• TASK REQUIREMENTS: Below are several entries. Transcribe exactly those lines that fall from the one with "4. dTDP-4-dehydro-beta-L-rhamnose <=>" through the one with "## C10-C20 isoprenoid", end lines included.

• EXTRACTED DATA:
..........

## dTDP-L-Rha biosynthesis, Glc-1P => dTDP-L-Rha (module M00793, complete in this genome)
1. D-Glucose 1-phosphate <=> dTDP-glucose. dTTP + D-Glucose 1-phosphate <=> Diphosphate + dTDP-glucose (R02328, EC 2.7.7.24). Catalysed by glucose-1-phosphate thymidylyltransferase: Micau_1178, Micau_4024.
2. dTDP-glucose <=> dTDP-4-oxo-6-deoxy-D-glucose. dTDP-glucose <=> dTDP-4-oxo-6-deoxy-D-glucose + H2O (R06513, EC 4.2.1.46). Catalysed by dTDP-glucose 4,6-dehydratase: Micau_1179, Micau_4025, Micau_6209.
3. dTDP-4-oxo-6-deoxy-D-glucose <=> dTDP-4-dehydro-beta-L-rhamnose (R06514, EC 5.1.3.13). Catalysed by dTDP-4-dehydrorhamnose 3,5-epimerase: Micau_1177.
4. dTDP-4-dehydro-beta-L-rhamnose <=> dTDP-L-rhamnose. dTDP-L-rhamnose + NADP+ <=> dTDP-4-dehydro-beta-L-rhamnose + NADPH + H+ (R02777, EC 1.1.1.133). Catalysed by dTDP-4-dehydrorhamnose reductase: Micau_1180, Micau_2306.

## C10-C20 isoprenoid biosynthesis, bacteria (module M00364, complete in this genome)
1. Dimethylallyl diphosphate + Isopentenyl diphosphate <=> Geranyl diphosphate. Dimethylallyl diphosphate + Isopentenyl diphosphate <=> Diphosphate + Geranyl diphosphate (R01658, EC 2.5.1.1). Catalysed by geranylgeranyl diphosphate synthase, type I: Micau_0244, Micau_3715, Micau_4507, Micau_4778; geranylgeranyl diphosphate synthase, type II: Micau_2680.
2. Geranyl diphosphate + Isopentenyl diphosphate <=> trans,trans-Farnesyl diphosphate. Geranyl diphosphate + Isopentenyl diphosphate <=> Diphosphate + trans,trans-Farnesyl diphosphate (R02003, EC 2.5.1.10). Catalysed by geranylgeranyl diphosphate synthase, type I: Micau_0244, Micau_3715, Micau_4507, Micau_4778; geranylgeranyl diphosphate synthase, type II: Micau_2680.
3. trans,trans-Farnesyl diphosphate + Isopentenyl diphosphate <=> Geranylgeranyl diphosphate. trans,trans-Farnesyl diphosphate + Isopentenyl diphosphate <=> Diphosphate + Geranylgeranyl diphosphate (R02061, EC 2.5.1.29). Catalysed by geranylgeranyl diphosphate synthase, type I: Micau_0244, Micau_3715, Micau_4507, Micau_4778; geranylgeranyl diphosphate synthase, type II: Micau_2680.

## Heme biosynthesis, plants and bacteria, glutamate => heme (module M00121, partly present)
1. L-Glutamate <=> L-Glutamyl-tRNA(Glu). tRNA(Glu) + L-Glutamate + ATP <=> L-Glutamyl-tRNA(Glu) + Diphosphate + AMP (R05578, EC 6.1.1.17). Catalysed by glutamyl-tRNA synthetase: Micau_4707.
2. L-Glutamyl-tRNA(Glu) <=> (S)-4-Amino-5-oxopentanoate. Reaction R04109 (Micau_5642), as in step 1 of module M00846.
3. (S)-4-Amino-5-oxopentanoate <=> 5-Aminolevulinate. Reaction R02272 (Micau_0335), as in step 2 of module M00846.
4. 5-Aminolevulinate <=> Porphobilinogen. Reaction R00036 (Micau_5639), as in step 3 of module M00846.
5. Porphobilinogen <=> Hydroxymethylbilane. Reaction R00084 (Micau_5641), as in step 4 of module M00846.
6. Hydroxymethylbilane <=> Uroporphyrinogen III. Reaction R03165 (Micau_5470, Micau_5640), as in step 5 of module M00846.
7. Uroporphyrinogen III <=> Coproporphyrinogen III. Uroporphyrinogen III <=> Coproporphyrinogen III + 4 CO2 (R03197, EC 4.1.1.37). Catalysed by uroporphyrinogen decarboxylase: Micau_1627.
8. Coproporphyrinogen III <=> Protoporphyrinogen IX. Reaction R03220 or R06895. No gene of this genome is placed on this step.
9. Protoporphyrinogen IX <=> Protoporphyrin. Protoporphyrinogen IX + 3 Oxygen <=> Protoporphyrin + 3 Hydrogen peroxide (R03222, EC 1.3.3.4). Catalysed by protoporphyrinogen/coproporphyrinogen III oxidase: Micau_1628.
10. Protoporphyrin <=> Heme. Protoporphyrin + Fe2+ <=> Heme + 2 H+ (R00310, EC 4.98.1.1). Catalysed by protoporphyrin/coproporphyrin ferrochelatase: Micau_4239.

## Lysine biosynthesis, DAP aminotransferase pathway, aspartate => lysine (module M00527, partly present)
1. L-Aspartate <=> 4-Phospho-L-aspartate. Reaction R00480 (Micau_5939), as in step 1 of module M00018.
2. 4-Phospho-L-aspartate <=> L-Aspartate 4-semialdehyde. Reaction R02291 (Micau_5015, Micau_5938), as in step 2 of module M00018.
3. L-Aspartate 4-semialdehyde <=> (2S,4S)-4-Hydroxy-2,3,4,5-tetrahydrodipicolinate. L-Aspartate 4-semialdehyde + Pyruvate <=> (2S,4S)-4-Hydroxy-2,3,4,5-tetrahydrodipicolinate + H2O (R10147, EC 4.3.3.7). Catalysed by 4-hydroxy-tetrahydrodipicolinate synthase: Micau_1493, Micau_2676.
4. (2S,4S)-4-Hydroxy-2,3,4,5-tetrahydrodipicolinate <=> 2,3,4,5-Tetrahydrodipicolinate. 2,3,4,5-Tetrahydrodipicolinate + NAD+ + H2O <=> (2S,4S)-4-Hydroxy-2,3,4,5-tetrahydrodipicolinate + NADH + H+ (R04198, EC 1.17.1.8). Catalysed by 4-hydroxy-tetrahydrodipicolinate reductase: Micau_1485. Alternatively: 2,3,4,5-Tetrahydrodipicolinate + NADP+ + H2O <=> (2S,4S)-4-Hydroxy-2,3,4,5-tetrahydrodipicolinate + NADPH + H+ (R04199, EC 1.17.1.8). Catalysed by 4-hydroxy-tetrahydrodipicolinate reductase: Micau_1485.
5. 2,3,4,5-Tetrahydrodipicolinate <=> LL-2,6-Diaminoheptanedioate. Reaction R07613. No gene of this genome is placed on this step.
6. LL-2,6-Diaminoheptanedioate <=> meso-2,6-Diaminoheptanedioate (R02735, EC 5.1.1.7). Catalysed by diaminopimelate epimerase: Micau_1550.
7. meso-2,6-Diaminoheptanedioate <=> L-Lysine. meso-2,6-Diaminoheptanedioate <=> L-Lysine + CO2 (R00451, EC 4.1.1.20). Catalysed by diaminopimelate decarboxylase: Micau_2617, Micau_3863, Micau_5159.

## Shikimate pathway, phosphoenolpyruvate + erythrose-4P => chorismate (module M00022, partly present)
1. Phosphoenolpyruvate + D-Erythrose 4-phosphate <=> 2-Dehydro-3-deoxy-D-arabino-heptonate 7-phosphate. Phosphoenolpyruvate + D-Erythrose 4-phosphate + H2O <=> 2-Dehydro-3-deoxy-D-arabino-heptonate 7-phosphate + Orthophosphate (R01826, EC 2.5.1.54). Catalysed by 3-deoxy-7-phosphoheptulonate synthase: Micau_4512, Micau_5020.
2. 2-Dehydro-3-deoxy-D-arabino-heptonate 7-phosphate <=> 3-Dehydroquinate. 2-Dehydro-3-deoxy-D-arabino-heptonate 7-phosphate <=> 3-Dehydroquinate + Orthophosphate (R03083, EC 4.2.3.4). Catalysed by 3-dehydroquinate synthase: Micau_2326.
3. 3-Dehydroquinate <=> 3-Dehydroshikimate. 3-Dehydroquinate <=> 3-Dehydroshikimate + H2O (R03084, EC 4.2.1.10). Catalysed by 3-dehydroquinate dehydratase II: Micau_2327.
4. 3-Dehydroshikimate <=> Shikimate. Reaction R02413. No gene of this genome is placed on this step.
5. Shikimate <=> Shikimate 3-phosphate. ATP + Shikimate <=> ADP + Shikimate 3-phosphate (R02412, EC 2.7.1.71). Catalysed by shikimate kinase: Micau_2323.
6. Shikimate 3-phosphate <=> 5-O-(1-Carboxyvinyl)-3-phosphoshikimate. Phosphoenolpyruvate + Shikimate 3-phosphate <=> Orthophosphate + 5-O-(1-Carboxyvinyl)-3-phosphoshikimate (R03460, EC 2.5.1.19). Catalysed by 3-phosphoshikimate 1-carboxyvinyltransferase: Micau_5259.
7. 5-O-(1-Carboxyvinyl)-3-phosphoshikimate <=> Chorismate. 5-O-(1-Carboxyvinyl)-3-phosphoshikimate <=> Chorismate + Orthophosphate (R01714, EC 4.2.3.5). Catalysed by chorismate synthase: Micau_2322.

## Ubiquinone biosynthesis, prokaryotes, chorismate (+ polyprenyl-PP) => ubiquinol (module M00117, partly present)
1. Chorismate <=> 4-Hydroxybenzoate. Reaction R01302. No gene of this genome is placed on this step.
2. 4-Hydroxybenzoate + all-trans-Polyprenyl diphosphate <=> 4-Hydroxy-3-polyprenylbenzoate. all-trans-Polyprenyl diphosphate + 4-Hydroxybenzoate <=> 4-Hydroxy-3-polyprenylbenzoate + Diphosphate (R05000, EC 2.5.1.39). Catalysed by 4-hydroxybenzoate polyprenyltransferase: Micau_0346, Micau_3714, Micau_4784.
3. 4-Hydroxy-3-polyprenylbenzoate <=> 2-Polyprenylphenol. 2-Polyprenylphenol + CO2 <=> 4-Hydroxy-3-polyprenylbenzoate (R04985, EC 4.1.1.98). Catalysed by 4-hydroxy-3-polyprenylbenzoate decarboxylase: Micau_0345, Micau_2576; flavin prenyltransferase: Micau_0348.
4. 2-Polyprenylphenol <=> 2-Polyprenyl-6-hydroxyphenol. Reaction R08768. No gene of this genome is placed on this step.
5. 2-Polyprenyl-6-hydroxyphenol <=> 2-Polyprenyl-6-methoxyphenol. 2-Polyprenyl-6-hydroxyphenol + S-Adenosyl-L-methionine <=> 2-Polyprenyl-6-methoxyphenol + S-Adenosyl-L-homocysteine (R08769, EC 2.1.1.222). Catalysed by 2-polyprenyl-6-hydroxyphenyl methylase / 3-demethylubiquinone-9 3-methyltransferase: Micau_5840.
6. 2-Polyprenyl-6-methoxyphenol <=> 2-Methoxy-6-all-trans-polyprenyl-1,4-benzoquinol. Reaction R12658. No gene of this genome is placed on this step.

..........

• WRITTEN ANSWER:
4. dTDP-4-dehydro-beta-L-rhamnose <=> dTDP-L-rhamnose. dTDP-L-rhamnose + NADP+ <=> dTDP-4-dehydro-beta-L-rhamnose + NADPH + H+ (R02777, EC 1.1.1.133). Catalysed by dTDP-4-dehydrorhamnose reductase: Micau_1180, Micau_2306.

## C10-C20 isoprenoid biosynthesis, bacteria (module M00364, complete in this genome)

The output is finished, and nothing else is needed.